Judge Wants Defined Scope of Facial Challenge to California Labor Law

SANTA ANA, Calif. (CN) – A judge asked attorneys for a California trade group on Thursday to present further arguments on why a state law that empowers private citizens to file labor lawsuits impedes employers’ due process rights.

The California Business & Industrial Alliance said in its 2018 lawsuit that the state’s Private Attorneys General Act unlawfully prevents employers from defending against labor complaints in courts or before state labor agencies.

The trade group claims that the law strips away due process rights from employers, impedes the Labor Workforce Development Agency from performing its functions and allows private attorneys to exploit the law for personal gain.

The law, enacted in 2004 during a state budget crisis, originally sought to alleviate understaffed state labor agencies by allowing employees to file labor code violation complaints against employers on the state’s behalf while represented by private attorneys.

In March, Orange County Superior Court Judge Peter Wilson denied nominal defendant Attorney General Xavier Becerra’s attempt to dismiss the lawsuit, finding that the trade group has standing to bring claims on behalf of its business-owner members that the law is unconstitutional.

In court Thursday on the state’s demurrer motion, the trade group’s attorney Paul DeCamp of Epstein, Becker & Green told Wilson that the law has created a paradigm where the prospect of businesses having to pay penalties – on top of court-related fees – from labor disputes forces many to settle otherwise frivolous complaints.

“The fines aggregate, sometimes in excess of the net worth of defendants,” DeCamp told Wilson, adding that potential penalties impede businesses from mounting a defense in court. “As a defendant, sometimes you cannot proceed to trial even if you believe in your defense.”

Wilson said DeCamp was making a “leap of faith in arguments” and repeatedly asked him to cite a case that shows that the group can be granted a trial even before the judge rules on the facial challenge to the statute’s constitutionality.

“This is your chance to explain to me why this is a denial of due process,” Wilson said.

DeCamp told Wilson that while he could not cite a case, a trial is the only way to resolve the facial challenge since there are no ways to address it in state government.

“Why am I not then constrained by the face of the statute in determining whether it’s facially unconstitutional,” Wilson asked. “All I’m told is, ‘we really don’t like this and so it shouldn’t stand.’ What authority allows me to go beyond facial challenge?”

Attorney Richard Frey, also representing the trade group, told Wilson he could review well pled facts in the complaint and statements by the Labor Workforce Development Agency that the law impedes them from handling labor disputes.

“Normally these cases are brought by the agency,” Frey told Wilson, adding that the impediment violates separation of powers.

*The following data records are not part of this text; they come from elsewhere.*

Organism: Mus musculus
Source: miEAA, GO Annotations indirect mature

microRNAs (321):
mmu-let-7a-5p, mmu-let-7b-5p, mmu-let-7e-5p, mmu-miR-105, mmu-miR-106a-5p, mmu-miR-106b-5p, mmu-miR-10a-5p, mmu-miR-10b-5p, mmu-miR-1187, mmu-miR-1188-5p, mmu-miR-1191a, mmu-miR-1192, mmu-miR-1194, mmu-miR-1195, mmu-miR-1198-5p, mmu-miR-1199-5p, mmu-miR-122-5p, mmu-miR-124-3p, mmu-miR-1251-5p, mmu-miR-125a-5p, mmu-miR-125b-5p, mmu-miR-1264-3p, mmu-miR-128-3p, mmu-miR-129-1-3p, mmu-miR-129-2-3p,
mmu-miR-129-5p, mmu-miR-133a-3p, mmu-miR-136-5p, mmu-miR-138-5p, mmu-miR-139-5p, mmu-miR-140-5p, mmu-miR-141-3p, mmu-miR-142a-5p, mmu-miR-143-3p, mmu-miR-144-3p, mmu-miR-146a-3p, mmu-miR-146a-5p, mmu-miR-148a-3p, mmu-miR-148b-3p, mmu-miR-149-5p, mmu-miR-150-5p, mmu-miR-152-3p, mmu-miR-155-5p, mmu-miR-15a-5p, mmu-miR-15b-5p, mmu-miR-16-5p, mmu-miR-17-5p, mmu-miR-181a-5p, mmu-miR-181b-5p, mmu-miR-181c-5p,
mmu-miR-181d-5p, mmu-miR-182-5p, mmu-miR-185-5p, mmu-miR-187-3p, mmu-miR-188-3p, mmu-miR-188-5p, mmu-miR-1894-3p, mmu-miR-1894-5p, mmu-miR-1896, mmu-miR-1897-5p, mmu-miR-1907, mmu-miR-190a-5p, mmu-miR-1912-3p, mmu-miR-1927, mmu-miR-1930-5p, mmu-miR-194-5p, mmu-miR-1941-3p, mmu-miR-1943-5p, mmu-miR-1946a, mmu-miR-1948-3p, mmu-miR-1952, mmu-miR-1958, mmu-miR-195a-5p, mmu-miR-1960, mmu-miR-1971,
mmu-miR-1981-5p, mmu-miR-1983, mmu-miR-199a-5p, mmu-miR-19a-3p, mmu-miR-19b-3p, mmu-miR-1a-3p, mmu-miR-200a-3p, mmu-miR-200b-3p, mmu-miR-200c-3p, mmu-miR-205-5p, mmu-miR-208a-5p, mmu-miR-20a-5p, mmu-miR-20b-5p, mmu-miR-210-3p, mmu-miR-216b-5p, mmu-miR-21a-5p, mmu-miR-223-3p, mmu-miR-224-5p, mmu-miR-24-3p, mmu-miR-25-3p, mmu-miR-26a-1-3p, mmu-miR-26a-5p, mmu-miR-27a-3p, mmu-miR-27b-3p, mmu-miR-290a-5p,
mmu-miR-290b-5p, mmu-miR-291a-3p, mmu-miR-291b-3p, mmu-miR-292a-5p, mmu-miR-294-3p, mmu-miR-295-3p, mmu-miR-297a-5p, mmu-miR-297b-3p, mmu-miR-297b-5p, mmu-miR-297c-5p, mmu-miR-298-5p, mmu-miR-301b-3p, mmu-miR-302a-3p, mmu-miR-302b-3p, mmu-miR-302d-3p, mmu-miR-3057-3p, mmu-miR-3063-3p, mmu-miR-3064-5p, mmu-miR-3065-5p, mmu-miR-3069-3p, mmu-miR-3071-5p, mmu-miR-3072-3p, mmu-miR-3074-1-3p, mmu-miR-3074-2-3p, mmu-miR-3077-3p,
mmu-miR-3078-5p, mmu-miR-3082-5p, mmu-miR-3084-3p, mmu-miR-3085-3p, mmu-miR-3087-3p, mmu-miR-3089-5p, mmu-miR-3093-3p, mmu-miR-3095-3p, mmu-miR-3095-5p, mmu-miR-3097-3p, mmu-miR-3097-5p, mmu-miR-30a-5p, mmu-miR-30c-5p, mmu-miR-30e-5p, mmu-miR-3102-3p, mmu-miR-3103-3p, mmu-miR-3106-5p, mmu-miR-3108-5p, mmu-miR-3110-3p, mmu-miR-3110-5p, mmu-miR-322-5p, mmu-miR-323-3p, mmu-miR-324-3p, mmu-miR-326-3p, mmu-miR-329-3p,
mmu-miR-330-5p, mmu-miR-335-3p, mmu-miR-339-5p, mmu-miR-340-5p, mmu-miR-342-3p, mmu-miR-343, mmu-miR-344b-3p, mmu-miR-344d-3p, mmu-miR-344e-3p, mmu-miR-344f-5p, mmu-miR-345-5p, mmu-miR-346-5p, mmu-miR-3470a, mmu-miR-3470b, mmu-miR-3471, mmu-miR-3473a, mmu-miR-3473c, mmu-miR-3473d, mmu-miR-3475-3p, mmu-miR-34b-5p, mmu-miR-351-5p, mmu-miR-361-5p, mmu-miR-362-3p, mmu-miR-362-5p, mmu-miR-363-5p,
mmu-miR-369-3p, mmu-miR-374b-5p, mmu-miR-374c-5p, mmu-miR-375-3p, mmu-miR-377-3p, mmu-miR-381-3p, mmu-miR-382-5p, mmu-miR-3965, mmu-miR-3969, mmu-miR-409-5p, mmu-miR-410-3p, mmu-miR-412-3p, mmu-miR-421-3p, mmu-miR-425-5p, mmu-miR-429-3p, mmu-miR-431-5p, mmu-miR-433-3p, mmu-miR-451a, mmu-miR-463-3p, mmu-miR-465a-5p, mmu-miR-465b-5p, mmu-miR-465c-5p, mmu-miR-466a-3p, mmu-miR-466a-5p, mmu-miR-466b-3p,
mmu-miR-466c-3p, mmu-miR-466d-3p, mmu-miR-466d-5p, mmu-miR-466e-3p, mmu-miR-466e-5p, mmu-miR-466f-3p, mmu-miR-466g, mmu-miR-466h-3p, mmu-miR-466h-5p, mmu-miR-466i-3p, mmu-miR-466i-5p, mmu-miR-466j, mmu-miR-466k, mmu-miR-466l-3p, mmu-miR-466l-5p, mmu-miR-466m-3p, mmu-miR-466m-5p, mmu-miR-466n-3p, mmu-miR-466n-5p, mmu-miR-466o-3p, mmu-miR-466p-3p, mmu-miR-466p-5p, mmu-miR-466q, mmu-miR-467b-5p, mmu-miR-467e-5p,
mmu-miR-467f, mmu-miR-467g, mmu-miR-467h, mmu-miR-468-3p, mmu-miR-470-5p, mmu-miR-471-3p, mmu-miR-488-3p, mmu-miR-489-3p, mmu-miR-493-3p, mmu-miR-494-3p, mmu-miR-495-3p, mmu-miR-497a-5p, mmu-miR-503-5p, mmu-miR-505-5p, mmu-miR-509-5p, mmu-miR-5098, mmu-miR-5101, mmu-miR-511-3p, mmu-miR-5110, mmu-miR-5113, mmu-miR-5114, mmu-miR-5119, mmu-miR-5125, mmu-miR-5126, mmu-miR-5127,
mmu-miR-5133, mmu-miR-5135, mmu-miR-532-3p, mmu-miR-539-3p, mmu-miR-541-5p, mmu-miR-542-5p, mmu-miR-544-5p, mmu-miR-546, mmu-miR-568, mmu-miR-574-5p, mmu-miR-590-3p, mmu-miR-590-5p, mmu-miR-592-5p, mmu-miR-664-3p, mmu-miR-665-3p, mmu-miR-667-3p, mmu-miR-669a-3-3p, mmu-miR-669a-3p, mmu-miR-669a-5p, mmu-miR-669b-5p, mmu-miR-669c-3p, mmu-miR-669c-5p, mmu-miR-669e-5p, mmu-miR-669f-3p, mmu-miR-669f-5p,
mmu-miR-669h-3p, mmu-miR-669k-3p, mmu-miR-669l-5p, mmu-miR-669m-3p, mmu-miR-669m-5p, mmu-miR-669n, mmu-miR-669o-3p, mmu-miR-669o-5p, mmu-miR-669p-5p, mmu-miR-670-5p, mmu-miR-673-5p, mmu-miR-674-5p, mmu-miR-677-5p, mmu-miR-679-5p, mmu-miR-690, mmu-miR-692, mmu-miR-693-3p, mmu-miR-696, mmu-miR-6964-3p, mmu-miR-6984-3p, mmu-miR-6999-5p, mmu-miR-7013-3p, mmu-miR-703, mmu-miR-7033-5p, mmu-miR-7042-3p,
mmu-miR-7054-5p, mmu-miR-706, mmu-miR-709, mmu-miR-7115-3p, mmu-miR-712-5p, mmu-miR-717, mmu-miR-7222-3p, mmu-miR-743a-3p, mmu-miR-743b-3p, mmu-miR-743b-5p, mmu-miR-758-3p, mmu-miR-759, mmu-miR-7b-5p, mmu-miR-804, mmu-miR-871-5p, mmu-miR-876-5p, mmu-miR-881-3p, mmu-miR-882, mmu-miR-9-5p, mmu-miR-92a-3p, mmu-miR-93-5p

microRNA set: ubiquitin protein ligase activity (GO:0061630)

Deputy Attorney General Aaron Jones told Wilson that the California Supreme Court made clear that facial challenges could only review the face of the statute itself.

Tom Manzo, a spokesperson for the trade group, said in a statement that the law is “depriving employers of their due process.”

“The stakes are high: PAGA has negatively affected thousands of small business owners, and it will affect countless more if this harmful law isn’t reformed,” Manzo said. “If we ultimately prevail and the Court strikes PAGA as unconstitutional, the result will fundamentally reshape litigation in California.”

The state’s demurrer motion is under submission and Wilson said he would issue a ruling soon. A status conference is scheduled for Sept. 27.